### What is being asked
Report each line of the entries that includes "acid" by copying it.
━━ Material for this exercise ━━
Balance between Two Branches of RAS Can Protect from Severe COVID-19 Course
The Balance between Two Branches of RAS Can Protect from Severe COVID-19 Course. N. V. Bobkova. Biochem (Mosc) Suppl Ser A Membr Cell Biol. 2021;15(1):36-51. PMC7897458, F2

Scheme of the possible interaction of the RAS and RAGE signaling pathways. Binding of the virus to ACE2 leads to an increase in the level of ANGII, its interaction with AT1R, followed by transactivation of the RAGE cytosolic domain and activation of the NF-κB signaling pathway, which stimulates the expression of pro-inflammatory genes, including RAGE and one of the central RAGE ligands, HMGB1; after exiting the cell HMGB1 interacts with the RAGE extracellular domain and restarts the process mediated by NF-κB activation.

Automatic matches of the figure's words to Homo sapiens gene names (unchecked): AGER, ACE2, NFKB1, NFKB2, REL, RELA, RELB
Gaa: innate immunity interactions
Curated in InnateDB. Organism: Mus musculus.

Foxa1 physically associates with Gaa promoter (physical association; Gaa DNA). chromatin immunoprecipitation assay, hepatoma cell line, PMID 14521963
RHEA:43700: juvenile hormone-III synthase

Enzyme classification: EC 2.1.1.325, juvenile hormone-III synthase
Equation: (2E,6E)-farnesoate + S-adenosyl-L-methionine = methyl (2E,6E)-farnesoate + S-adenosyl-L-homocysteine
Left side:
- (2E,6E)-farnesoate: CHEBI:83276; formula C15H23O2, charge -1; SMILES CC(C)=CCC/C(C)=C/CC/C(C)=C/C(=O)[O-]
- S-adenosyl-L-methionine [S-adenosyl-L-methionine zwitterion]: CHEBI:59789; formula C15H23N6O5S, charge 1; SMILES C[S+](CC[C@H]([NH3+])C(=O)[O-])C[C@H]1O[C@@H](n2cnc3c(N)ncnc32)[C@H](O)[C@@H]1O
Right side:
- methyl (2E,6E)-farnesoate [methyl farnesoate]: CHEBI:80535; formula C16H26O2, charge 0; SMILES COC(=O)/C=C(\C)CC/C=C(\C)CCC=C(C)C
- S-adenosyl-L-homocysteine [S-adenosyl-L-homocysteine zwitterion]: CHEBI:57856; formula C14H20N6O5S, charge 0; SMILES Nc1ncnc2c1ncn2[C@@H]1O[C@H](CSCC[C@H]([NH3+])C(=O)[O-])[C@@H](O)[C@H]1O
Reaction SMILES (left to right): CC(C)=CCC/C(C)=C/CC/C(C)=C/C(=O)[O-].C[S+](CC[C@H]([NH3+])C(=O)[O-])C[C@H]1O[C@@H](N2C=NC3=C2N=CN=C3N)[C@H](O)[C@@H]1O>>COC(=O)/C=C(\C)CC/C=C(\C)CCC=C(C)C.NC1=NC=NC2=C1N=CN2[C@@H]1O[C@H](CSCC[C@H]([NH3+])C(=O)[O-])[C@@H](O)[C@H]1O
Status: approved, chemically balanced.
Gene Ontology function: GO:0019010 farnesoic acid O-methyltransferase activity
Cross-references: MetaCyc RXN-11587; KEGG R08147

Enzymes curated in Swiss-Prot (3 proteins, 3 organisms):
- Arabidopsis thaliana (Mouse-ear cress): FAMT, Farnesoic acid carboxyl-O-methyltransferase (Q9FYC4; experimental; PMID:16165084)
- Bombyx mori (Silk moth): JHAMT, Juvenile hormone acid O-methyltransferase (Q767F1; experimental; PMID:14530389)
- Drosophila melanogaster (Fruit fly): jhamt, Juvenile hormone acid O-methyltransferase (Q9VJK8; experimental; PMID:18549957)

Literature: PMID:14530389, PMID:18549957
━━━
### Task solution
Gene Ontology function: GO:0019010 farnesoic acid O-methyltransferase activity
- Arabidopsis thaliana (Mouse-ear cress): FAMT, Farnesoic acid carboxyl-O-methyltransferase (Q9FYC4; experimental; PMID:16165084)
- Bombyx mori (Silk moth): JHAMT, Juvenile hormone acid O-methyltransferase (Q767F1; experimental; PMID:14530389)
- Drosophila melanogaster (Fruit fly): jhamt, Juvenile hormone acid O-methyltransferase (Q9VJK8; experimental; PMID:18549957)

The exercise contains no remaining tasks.